DATA RECORDS
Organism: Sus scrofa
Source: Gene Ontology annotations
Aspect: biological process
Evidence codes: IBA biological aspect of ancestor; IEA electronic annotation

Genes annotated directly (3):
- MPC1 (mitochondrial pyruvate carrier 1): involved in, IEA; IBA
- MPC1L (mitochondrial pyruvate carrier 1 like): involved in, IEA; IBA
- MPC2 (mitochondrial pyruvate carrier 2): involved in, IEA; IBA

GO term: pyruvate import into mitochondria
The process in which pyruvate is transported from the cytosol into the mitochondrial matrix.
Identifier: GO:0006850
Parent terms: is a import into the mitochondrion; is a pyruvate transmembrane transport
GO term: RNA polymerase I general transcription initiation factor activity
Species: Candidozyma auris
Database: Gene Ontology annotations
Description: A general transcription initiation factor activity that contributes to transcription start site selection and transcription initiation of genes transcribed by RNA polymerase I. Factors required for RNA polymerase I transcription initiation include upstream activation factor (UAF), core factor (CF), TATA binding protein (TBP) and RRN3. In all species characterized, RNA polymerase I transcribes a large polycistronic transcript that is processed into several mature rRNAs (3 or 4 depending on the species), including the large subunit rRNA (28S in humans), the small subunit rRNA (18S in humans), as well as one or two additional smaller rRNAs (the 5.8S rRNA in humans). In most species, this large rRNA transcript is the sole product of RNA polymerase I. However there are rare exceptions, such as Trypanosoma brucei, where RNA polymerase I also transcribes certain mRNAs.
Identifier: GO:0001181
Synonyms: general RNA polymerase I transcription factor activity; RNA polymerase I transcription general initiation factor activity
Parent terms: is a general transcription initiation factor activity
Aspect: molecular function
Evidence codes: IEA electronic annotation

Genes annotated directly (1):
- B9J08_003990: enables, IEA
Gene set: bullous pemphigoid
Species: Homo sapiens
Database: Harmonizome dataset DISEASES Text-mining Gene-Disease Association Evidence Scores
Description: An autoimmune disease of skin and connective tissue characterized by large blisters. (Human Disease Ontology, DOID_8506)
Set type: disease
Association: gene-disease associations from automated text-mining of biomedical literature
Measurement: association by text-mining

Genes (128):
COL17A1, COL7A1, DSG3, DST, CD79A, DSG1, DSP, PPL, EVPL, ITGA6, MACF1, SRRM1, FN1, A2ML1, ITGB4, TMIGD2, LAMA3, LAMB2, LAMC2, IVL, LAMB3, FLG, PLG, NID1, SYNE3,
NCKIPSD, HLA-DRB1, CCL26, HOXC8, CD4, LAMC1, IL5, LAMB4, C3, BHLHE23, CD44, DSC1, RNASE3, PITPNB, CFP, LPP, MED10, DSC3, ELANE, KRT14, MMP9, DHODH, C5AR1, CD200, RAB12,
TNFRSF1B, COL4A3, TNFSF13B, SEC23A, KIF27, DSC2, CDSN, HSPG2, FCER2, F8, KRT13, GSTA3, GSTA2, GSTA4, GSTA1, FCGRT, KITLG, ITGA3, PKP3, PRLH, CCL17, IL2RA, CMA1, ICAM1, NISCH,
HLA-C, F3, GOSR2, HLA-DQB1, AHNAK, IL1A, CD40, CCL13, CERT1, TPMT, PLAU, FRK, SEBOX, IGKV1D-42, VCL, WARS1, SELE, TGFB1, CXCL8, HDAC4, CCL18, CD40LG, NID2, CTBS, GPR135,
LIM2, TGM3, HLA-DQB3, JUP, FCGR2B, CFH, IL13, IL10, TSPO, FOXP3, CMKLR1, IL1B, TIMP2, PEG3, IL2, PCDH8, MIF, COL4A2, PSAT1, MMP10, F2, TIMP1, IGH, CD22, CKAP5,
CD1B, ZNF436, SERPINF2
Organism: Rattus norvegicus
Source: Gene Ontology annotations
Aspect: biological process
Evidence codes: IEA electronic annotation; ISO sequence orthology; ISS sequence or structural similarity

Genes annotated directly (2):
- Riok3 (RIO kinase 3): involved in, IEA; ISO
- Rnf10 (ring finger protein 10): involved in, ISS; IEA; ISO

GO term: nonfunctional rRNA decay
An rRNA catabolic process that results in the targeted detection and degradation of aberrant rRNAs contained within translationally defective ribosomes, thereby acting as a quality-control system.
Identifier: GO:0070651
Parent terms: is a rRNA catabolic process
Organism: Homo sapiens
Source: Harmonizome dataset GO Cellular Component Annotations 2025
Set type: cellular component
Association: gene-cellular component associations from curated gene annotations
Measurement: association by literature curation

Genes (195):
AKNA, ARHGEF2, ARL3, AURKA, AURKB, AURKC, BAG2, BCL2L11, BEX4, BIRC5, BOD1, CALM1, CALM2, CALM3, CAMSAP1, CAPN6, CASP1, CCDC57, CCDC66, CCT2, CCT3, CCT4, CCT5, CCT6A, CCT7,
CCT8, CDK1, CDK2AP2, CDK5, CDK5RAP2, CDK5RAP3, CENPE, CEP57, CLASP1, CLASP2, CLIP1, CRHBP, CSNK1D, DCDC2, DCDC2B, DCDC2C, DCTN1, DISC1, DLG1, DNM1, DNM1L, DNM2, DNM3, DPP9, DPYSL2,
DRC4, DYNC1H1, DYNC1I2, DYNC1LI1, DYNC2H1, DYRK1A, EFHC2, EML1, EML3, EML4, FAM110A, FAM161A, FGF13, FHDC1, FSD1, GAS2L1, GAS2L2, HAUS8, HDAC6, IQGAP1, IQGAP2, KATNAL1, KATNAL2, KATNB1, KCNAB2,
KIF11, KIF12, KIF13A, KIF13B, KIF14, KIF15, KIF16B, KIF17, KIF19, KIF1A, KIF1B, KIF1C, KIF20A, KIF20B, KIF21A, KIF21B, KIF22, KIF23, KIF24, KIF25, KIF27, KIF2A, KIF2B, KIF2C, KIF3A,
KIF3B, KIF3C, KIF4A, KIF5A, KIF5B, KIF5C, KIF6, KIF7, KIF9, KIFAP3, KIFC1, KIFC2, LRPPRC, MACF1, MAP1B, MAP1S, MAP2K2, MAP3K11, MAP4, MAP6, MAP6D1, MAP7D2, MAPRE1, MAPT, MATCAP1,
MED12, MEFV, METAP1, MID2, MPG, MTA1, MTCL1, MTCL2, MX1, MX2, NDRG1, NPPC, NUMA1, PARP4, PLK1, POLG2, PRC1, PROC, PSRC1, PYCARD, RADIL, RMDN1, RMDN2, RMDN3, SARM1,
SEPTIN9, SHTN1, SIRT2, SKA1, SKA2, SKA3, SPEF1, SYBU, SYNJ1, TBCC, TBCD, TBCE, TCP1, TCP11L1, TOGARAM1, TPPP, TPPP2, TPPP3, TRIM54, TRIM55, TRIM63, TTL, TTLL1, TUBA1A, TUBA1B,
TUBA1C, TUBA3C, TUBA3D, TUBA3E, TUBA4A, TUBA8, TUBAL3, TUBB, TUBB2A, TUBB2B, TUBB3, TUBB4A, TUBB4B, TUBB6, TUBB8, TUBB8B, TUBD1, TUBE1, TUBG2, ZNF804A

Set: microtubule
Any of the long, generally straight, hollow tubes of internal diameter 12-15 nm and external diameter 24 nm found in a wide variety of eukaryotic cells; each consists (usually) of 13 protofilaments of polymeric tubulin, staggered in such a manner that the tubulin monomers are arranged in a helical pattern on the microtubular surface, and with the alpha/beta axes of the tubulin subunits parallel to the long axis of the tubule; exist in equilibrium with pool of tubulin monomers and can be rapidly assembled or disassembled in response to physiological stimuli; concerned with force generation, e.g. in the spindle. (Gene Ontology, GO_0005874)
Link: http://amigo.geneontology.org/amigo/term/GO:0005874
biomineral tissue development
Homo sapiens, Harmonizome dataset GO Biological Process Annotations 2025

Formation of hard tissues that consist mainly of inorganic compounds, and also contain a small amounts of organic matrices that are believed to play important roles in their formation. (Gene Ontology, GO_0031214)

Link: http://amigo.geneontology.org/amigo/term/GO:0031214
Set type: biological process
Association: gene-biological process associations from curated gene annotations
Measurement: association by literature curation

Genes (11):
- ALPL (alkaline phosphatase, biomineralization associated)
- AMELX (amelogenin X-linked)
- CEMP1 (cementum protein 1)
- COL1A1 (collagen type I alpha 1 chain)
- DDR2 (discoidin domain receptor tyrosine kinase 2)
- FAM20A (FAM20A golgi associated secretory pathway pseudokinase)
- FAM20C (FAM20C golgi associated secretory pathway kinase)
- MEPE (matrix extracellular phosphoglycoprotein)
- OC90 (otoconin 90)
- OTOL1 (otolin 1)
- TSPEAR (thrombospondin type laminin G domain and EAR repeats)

AIM OF THE EXERCISE
All lines in the listing above between the line with "- MPC2 (mitochondrial" and the line with "Database: Harmonizome dataset", inclusive, should be set down exactly, and no line outside that range.

RESPONSE FOR THIS EXERCISE
- MPC2 (mitochondrial pyruvate carrier 2): involved in, IEA; IBA

GO term: pyruvate import into mitochondria
The process in which pyruvate is transported from the cytosol into the mitochondrial matrix.
Identifier: GO:0006850
Parent terms: is a import into the mitochondrion; is a pyruvate transmembrane transport
GO term: RNA polymerase I general transcription initiation factor activity
Species: Candidozyma auris
Database: Gene Ontology annotations
Description: A general transcription initiation factor activity that contributes to transcription start site selection and transcription initiation of genes transcribed by RNA polymerase I. Factors required for RNA polymerase I transcription initiation include upstream activation factor (UAF), core factor (CF), TATA binding protein (TBP) and RRN3. In all species characterized, RNA polymerase I transcribes a large polycistronic transcript that is processed into several mature rRNAs (3 or 4 depending on the species), including the large subunit rRNA (28S in humans), the small subunit rRNA (18S in humans), as well as one or two additional smaller rRNAs (the 5.8S rRNA in humans). In most species, this large rRNA transcript is the sole product of RNA polymerase I. However there are rare exceptions, such as Trypanosoma brucei, where RNA polymerase I also transcribes certain mRNAs.
Identifier: GO:0001181
Synonyms: general RNA polymerase I transcription factor activity; RNA polymerase I transcription general initiation factor activity
Parent terms: is a general transcription initiation factor activity
Aspect: molecular function
Evidence codes: IEA electronic annotation

Genes annotated directly (1):
- B9J08_003990: enables, IEA
Gene set: bullous pemphigoid
Species: Homo sapiens
Database: Harmonizome dataset DISEASES Text-mining Gene-Disease Association Evidence Scores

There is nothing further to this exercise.